▶ **Exercise objective**
Once the line with "Set type: small molecule perturbation" is found in the entries below, repeat that line and every one after it exactly, ending at the last.

▶ **Extracted material**
Gene set: CRCGN008_HEPG2_24H:A21
Species: Homo sapiens
Database: Harmonizome dataset Carcinogenome Chemical Perturbation Carcinogenicity Signatures
Description: diethyltoluamide 9.9 um perturbation at 24 h in HEPG2 (Carcinogenome)
Set type: small molecule perturbation
Association: gene-small molecule perturbation associations by differential expression of gene following small molecule perturbation
Measurement: gene expression by L1000 assay

Increased expression (24):
- PRR15L (proline rich 15 like)
- MLLT11 (MLLT11 transcription factor 7 cofactor)
- CHMP6 (charged multivesicular body protein 6)
- P4HTM (prolyl 4-hydroxylase, transmembrane)
- RPL39L (ribosomal protein L39 like)
- CBR3 (carbonyl reductase 3)
- ARL4C (ARF like GTPase 4C)
- SSBP2 (single stranded DNA binding protein 2)
- KDM5A (lysine demethylase 5A)
- CLPX (caseinolytic mitochondrial matrix peptidase chaperone subunit X)
- EGF (epidermal growth factor)
- SNX7 (sorting nexin 7)
- GATA2 (GATA binding protein 2)
- ADAT1 (adenosine deaminase tRNA specific 1)
- NNT (nicotinamide nucleotide transhydrogenase)
- TBC1D31 (TBC1 domain family member 31)
- DCUN1D4 (defective in cullin neddylation 1 domain containing 4)
- LOC122526780 (uncharacterized LOC122526780)
- CYBRD1 (cytochrome b reductase 1)
- BEX4 (brain expressed X-linked 4)
- PLSCR3 (phospholipid scramblase 3)
- AXIN1 (axin 1)
- CYBC1 (cytochrome b-245 chaperone 1)
- CRY1 (cryptochrome circadian regulator 1)

Decreased expression (24):
ST6GALNAC2, TIMM9, TLCD3A, RFC2, LYPLA1, IARS2, MAPK13, FGFR4, NFIL3, SUPV3L1, WASHC4, ILK, DERA, ACAA1, CASP7, B3GNT4, DDX3Y, PARN, CCDC7, MRPL15, FXYD6-FXYD2, HNMT, TIMM8A, CRYZ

▶ **Exercise answer**
Set type: small molecule perturbation
Association: gene-small molecule perturbation associations by differential expression of gene following small molecule perturbation
Measurement: gene expression by L1000 assay

Increased expression (24):
- PRR15L (proline rich 15 like)
- MLLT11 (MLLT11 transcription factor 7 cofactor)
- CHMP6 (charged multivesicular body protein 6)
- P4HTM (prolyl 4-hydroxylase, transmembrane)
- RPL39L (ribosomal protein L39 like)
- CBR3 (carbonyl reductase 3)
- ARL4C (ARF like GTPase 4C)
- SSBP2 (single stranded DNA binding protein 2)
- KDM5A (lysine demethylase 5A)
- CLPX (caseinolytic mitochondrial matrix peptidase chaperone subunit X)
- EGF (epidermal growth factor)
- SNX7 (sorting nexin 7)
- GATA2 (GATA binding protein 2)
- ADAT1 (adenosine deaminase tRNA specific 1)
- NNT (nicotinamide nucleotide transhydrogenase)
- TBC1D31 (TBC1 domain family member 31)
- DCUN1D4 (defective in cullin neddylation 1 domain containing 4)
- LOC122526780 (uncharacterized LOC122526780)
- CYBRD1 (cytochrome b reductase 1)
- BEX4 (brain expressed X-linked 4)
- PLSCR3 (phospholipid scramblase 3)
- AXIN1 (axin 1)
- CYBC1 (cytochrome b-245 chaperone 1)
- CRY1 (cryptochrome circadian regulator 1)

Decreased expression (24):
ST6GALNAC2, TIMM9, TLCD3A, RFC2, LYPLA1, IARS2, MAPK13, FGFR4, NFIL3, SUPV3L1, WASHC4, ILK, DERA, ACAA1, CASP7, B3GNT4, DDX3Y, PARN, CCDC7, MRPL15, FXYD6-FXYD2, HNMT, TIMM8A, CRYZ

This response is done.